» **Entries taken from a collection**:
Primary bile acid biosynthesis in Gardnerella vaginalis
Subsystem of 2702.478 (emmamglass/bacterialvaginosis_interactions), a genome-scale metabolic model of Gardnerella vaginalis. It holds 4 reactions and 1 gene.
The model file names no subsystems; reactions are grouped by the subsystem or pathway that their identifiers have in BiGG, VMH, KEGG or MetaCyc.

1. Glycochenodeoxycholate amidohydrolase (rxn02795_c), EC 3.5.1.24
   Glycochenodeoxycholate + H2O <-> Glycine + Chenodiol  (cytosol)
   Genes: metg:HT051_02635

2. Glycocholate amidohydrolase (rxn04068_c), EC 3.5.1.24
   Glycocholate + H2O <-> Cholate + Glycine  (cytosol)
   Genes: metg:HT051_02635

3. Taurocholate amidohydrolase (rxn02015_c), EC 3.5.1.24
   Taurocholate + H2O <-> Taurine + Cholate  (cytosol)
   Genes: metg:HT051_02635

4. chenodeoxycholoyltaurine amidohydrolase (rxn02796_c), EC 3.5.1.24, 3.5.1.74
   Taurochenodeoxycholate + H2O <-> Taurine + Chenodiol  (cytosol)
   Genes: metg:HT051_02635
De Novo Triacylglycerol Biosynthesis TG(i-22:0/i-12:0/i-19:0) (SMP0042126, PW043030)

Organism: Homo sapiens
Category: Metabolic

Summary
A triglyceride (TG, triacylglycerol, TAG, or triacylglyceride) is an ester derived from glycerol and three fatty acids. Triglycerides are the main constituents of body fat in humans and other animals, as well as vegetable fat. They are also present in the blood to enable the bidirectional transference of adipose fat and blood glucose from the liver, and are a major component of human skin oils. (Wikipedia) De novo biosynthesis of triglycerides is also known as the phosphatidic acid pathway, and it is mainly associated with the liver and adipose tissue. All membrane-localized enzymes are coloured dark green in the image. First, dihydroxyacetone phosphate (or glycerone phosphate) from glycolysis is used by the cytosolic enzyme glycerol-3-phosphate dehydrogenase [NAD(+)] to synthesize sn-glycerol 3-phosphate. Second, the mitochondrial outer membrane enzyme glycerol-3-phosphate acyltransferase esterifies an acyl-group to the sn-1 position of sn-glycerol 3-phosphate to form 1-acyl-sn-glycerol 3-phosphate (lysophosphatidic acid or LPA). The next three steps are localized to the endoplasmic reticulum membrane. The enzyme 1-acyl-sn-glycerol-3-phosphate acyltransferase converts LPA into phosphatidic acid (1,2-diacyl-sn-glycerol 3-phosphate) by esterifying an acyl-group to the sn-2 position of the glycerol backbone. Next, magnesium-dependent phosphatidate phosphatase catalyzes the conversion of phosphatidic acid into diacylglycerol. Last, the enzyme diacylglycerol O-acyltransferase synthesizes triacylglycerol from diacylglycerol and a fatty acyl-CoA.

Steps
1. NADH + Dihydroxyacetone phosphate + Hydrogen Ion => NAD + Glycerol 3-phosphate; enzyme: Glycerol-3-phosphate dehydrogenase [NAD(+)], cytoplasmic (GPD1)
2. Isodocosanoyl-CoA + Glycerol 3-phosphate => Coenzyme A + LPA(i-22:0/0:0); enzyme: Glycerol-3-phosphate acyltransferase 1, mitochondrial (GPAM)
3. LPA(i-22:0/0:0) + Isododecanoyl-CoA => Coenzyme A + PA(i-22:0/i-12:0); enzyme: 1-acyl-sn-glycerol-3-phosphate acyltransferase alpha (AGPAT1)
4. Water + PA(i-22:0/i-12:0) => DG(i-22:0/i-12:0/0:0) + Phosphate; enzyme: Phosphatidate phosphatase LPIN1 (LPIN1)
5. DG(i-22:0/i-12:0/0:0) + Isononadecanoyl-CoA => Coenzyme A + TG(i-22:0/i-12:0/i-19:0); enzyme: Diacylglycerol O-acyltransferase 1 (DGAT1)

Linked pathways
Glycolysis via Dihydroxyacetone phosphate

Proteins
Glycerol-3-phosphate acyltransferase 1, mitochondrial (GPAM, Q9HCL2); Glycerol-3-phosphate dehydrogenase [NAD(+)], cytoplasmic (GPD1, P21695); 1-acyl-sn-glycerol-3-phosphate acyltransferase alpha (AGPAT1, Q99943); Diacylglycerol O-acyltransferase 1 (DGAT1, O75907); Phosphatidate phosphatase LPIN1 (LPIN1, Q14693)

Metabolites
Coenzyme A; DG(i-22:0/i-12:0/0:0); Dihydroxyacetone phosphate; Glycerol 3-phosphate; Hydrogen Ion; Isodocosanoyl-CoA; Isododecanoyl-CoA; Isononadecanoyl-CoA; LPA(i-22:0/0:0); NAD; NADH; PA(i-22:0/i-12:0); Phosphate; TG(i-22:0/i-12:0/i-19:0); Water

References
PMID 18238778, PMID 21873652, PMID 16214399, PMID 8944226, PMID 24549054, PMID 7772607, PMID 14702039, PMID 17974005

» **What is needed**: Every record must be retyped so that it matches the original exactly.

» **Response area**:
Primary bile acid biosynthesis in Gardnerella vaginalis
Subsystem of 2702.478 (emmamglass/bacterialvaginosis_interactions), a genome-scale metabolic model of Gardnerella vaginalis. It holds 4 reactions and 1 gene.
The model file names no subsystems; reactions are grouped by the subsystem or pathway that their identifiers have in BiGG, VMH, KEGG or MetaCyc.

1. Glycochenodeoxycholate amidohydrolase (rxn02795_c), EC 3.5.1.24
   Glycochenodeoxycholate + H2O <-> Glycine + Chenodiol  (cytosol)
   Genes: metg:HT051_02635

2. Glycocholate amidohydrolase (rxn04068_c), EC 3.5.1.24
   Glycocholate + H2O <-> Cholate + Glycine  (cytosol)
   Genes: metg:HT051_02635

3. Taurocholate amidohydrolase (rxn02015_c), EC 3.5.1.24
   Taurocholate + H2O <-> Taurine + Cholate  (cytosol)
   Genes: metg:HT051_02635

4. chenodeoxycholoyltaurine amidohydrolase (rxn02796_c), EC 3.5.1.24, 3.5.1.74
   Taurochenodeoxycholate + H2O <-> Taurine + Chenodiol  (cytosol)
   Genes: metg:HT051_02635
De Novo Triacylglycerol Biosynthesis TG(i-22:0/i-12:0/i-19:0) (SMP0042126, PW043030)

Organism: Homo sapiens
Category: Metabolic

Summary
A triglyceride (TG, triacylglycerol, TAG, or triacylglyceride) is an ester derived from glycerol and three fatty acids. Triglycerides are the main constituents of body fat in humans and other animals, as well as vegetable fat. They are also present in the blood to enable the bidirectional transference of adipose fat and blood glucose from the liver, and are a major component of human skin oils. (Wikipedia) De novo biosynthesis of triglycerides is also known as the phosphatidic acid pathway, and it is mainly associated with the liver and adipose tissue. All membrane-localized enzymes are coloured dark green in the image. First, dihydroxyacetone phosphate (or glycerone phosphate) from glycolysis is used by the cytosolic enzyme glycerol-3-phosphate dehydrogenase [NAD(+)] to synthesize sn-glycerol 3-phosphate. Second, the mitochondrial outer membrane enzyme glycerol-3-phosphate acyltransferase esterifies an acyl-group to the sn-1 position of sn-glycerol 3-phosphate to form 1-acyl-sn-glycerol 3-phosphate (lysophosphatidic acid or LPA). The next three steps are localized to the endoplasmic reticulum membrane. The enzyme 1-acyl-sn-glycerol-3-phosphate acyltransferase converts LPA into phosphatidic acid (1,2-diacyl-sn-glycerol 3-phosphate) by esterifying an acyl-group to the sn-2 position of the glycerol backbone. Next, magnesium-dependent phosphatidate phosphatase catalyzes the conversion of phosphatidic acid into diacylglycerol. Last, the enzyme diacylglycerol O-acyltransferase synthesizes triacylglycerol from diacylglycerol and a fatty acyl-CoA.

Steps
1. NADH + Dihydroxyacetone phosphate + Hydrogen Ion => NAD + Glycerol 3-phosphate; enzyme: Glycerol-3-phosphate dehydrogenase [NAD(+)], cytoplasmic (GPD1)
2. Isodocosanoyl-CoA + Glycerol 3-phosphate => Coenzyme A + LPA(i-22:0/0:0); enzyme: Glycerol-3-phosphate acyltransferase 1, mitochondrial (GPAM)
3. LPA(i-22:0/0:0) + Isododecanoyl-CoA => Coenzyme A + PA(i-22:0/i-12:0); enzyme: 1-acyl-sn-glycerol-3-phosphate acyltransferase alpha (AGPAT1)
4. Water + PA(i-22:0/i-12:0) => DG(i-22:0/i-12:0/0:0) + Phosphate; enzyme: Phosphatidate phosphatase LPIN1 (LPIN1)
5. DG(i-22:0/i-12:0/0:0) + Isononadecanoyl-CoA => Coenzyme A + TG(i-22:0/i-12:0/i-19:0); enzyme: Diacylglycerol O-acyltransferase 1 (DGAT1)

Linked pathways
Glycolysis via Dihydroxyacetone phosphate

Proteins
Glycerol-3-phosphate acyltransferase 1, mitochondrial (GPAM, Q9HCL2); Glycerol-3-phosphate dehydrogenase [NAD(+)], cytoplasmic (GPD1, P21695); 1-acyl-sn-glycerol-3-phosphate acyltransferase alpha (AGPAT1, Q99943); Diacylglycerol O-acyltransferase 1 (DGAT1, O75907); Phosphatidate phosphatase LPIN1 (LPIN1, Q14693)

Metabolites
Coenzyme A; DG(i-22:0/i-12:0/0:0); Dihydroxyacetone phosphate; Glycerol 3-phosphate; Hydrogen Ion; Isodocosanoyl-CoA; Isododecanoyl-CoA; Isononadecanoyl-CoA; LPA(i-22:0/0:0); NAD; NADH; PA(i-22:0/i-12:0); Phosphate; TG(i-22:0/i-12:0/i-19:0); Water

References
PMID 18238778, PMID 21873652, PMID 16214399, PMID 8944226, PMID 24549054, PMID 7772607, PMID 14702039, PMID 17974005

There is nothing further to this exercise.